§ **Your goal**
Go to the line containing "enzyme: L-fucokinase, encoded" in the records below and print it and every following line exactly, on through the line containing "Summary (from the", then stop.

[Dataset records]
*-*-*
Organism: Rosa multiflora
Source: RmultifloraCyc enzyme list, placed on PMN pathways by enzyme name (computationally predicted pathway/genome database)

Reaction steps:
1. L-fucopyranose + ATP => β-L-fucose 1-phosphate + ADP + H+ (EC 2.7.1.52)
   enzyme: L-fucokinase, encoded by RMU_CO8069486.1_G000001, RMU_CO8168812.1_G000001, RMU_SSC0000368.1_G000084
2. H+ + β-L-fucose 1-phosphate + GTP => GDP-β-L-fucose + diphosphate (EC 2.7.7.30)
   enzyme: GDP-L-fucose pyrophosphorylase, encoded by RMU_CO8069486.1_G000001, RMU_CO8168812.1_G000001, RMU_SSC0000368.1_G000084

Genes (3): RMU_CO8069486.1_G000001, RMU_CO8168812.1_G000001, RMU_SSC0000368.1_G000084

This is the pathway GDP-L-fucose biosynthesis II (from L-fucose)

Identifier: PWY-6
Synonyms: GDP-L-fucose biosynthesis (salvage pathway)
Pathway class: GDP-sugar Biosynthesis
Evidence in the reference record: author statement, experimental
References: PMID 5704313

Summary (from the reference record of this pathway):
General Information: L-Fucose is an important monosaccharide found in a diverse array of organisms. It is a carbohydrate component of bacterial lipopolysaccharides, mammalian and plant glycoproteins (such as the human antigenic glycoproteins or glycolipids of erythrocyte membranes) and various plant cell wall polysaccharides. It is found in xyloglucans and rhamnogalacturonans I and II. Fucosylation is performed by fucosyltransferases which require the activated form GDP-L-fucose (GDP-Fuc) as the donor substrate. The formation of UDP-Fuc occurs via two routes: a) a salvage pathway leading to the formation of UDP-Fuc from free L-fucose (this pathway), and b) a de novo synthesis route from GDP-D-mannose (GDP-L-fucose biosynthesis I (from GDP-D-mannose)). In plants, biosynthesis of GDP-L-fucose is thought to occur mainly through de novo synthesis. The primary role of the sugar salvage pathways is presumed to be in the recycling of sugars derived from the turnover of macromolecules such as polysaccharides, galactolipids and proteoglycans, which have sugar components. Although the presence of GDP-L-fucose pyrophosphorylase activity in sycamore cell cultures and corn roots has been suggested [PMID 5704313, 646802] no enzyme of this pathway have yet been described in plants.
*-*-*
§ **Exercise response**
   enzyme: L-fucokinase, encoded by RMU_CO8069486.1_G000001, RMU_CO8168812.1_G000001, RMU_SSC0000368.1_G000084
2. H+ + β-L-fucose 1-phosphate + GTP => GDP-β-L-fucose + diphosphate (EC 2.7.7.30)
   enzyme: GDP-L-fucose pyrophosphorylase, encoded by RMU_CO8069486.1_G000001, RMU_CO8168812.1_G000001, RMU_SSC0000368.1_G000084

Genes (3): RMU_CO8069486.1_G000001, RMU_CO8168812.1_G000001, RMU_SSC0000368.1_G000084

This is the pathway GDP-L-fucose biosynthesis II (from L-fucose)

Identifier: PWY-6
Synonyms: GDP-L-fucose biosynthesis (salvage pathway)
Pathway class: GDP-sugar Biosynthesis
Evidence in the reference record: author statement, experimental
References: PMID 5704313

Summary (from the reference record of this pathway):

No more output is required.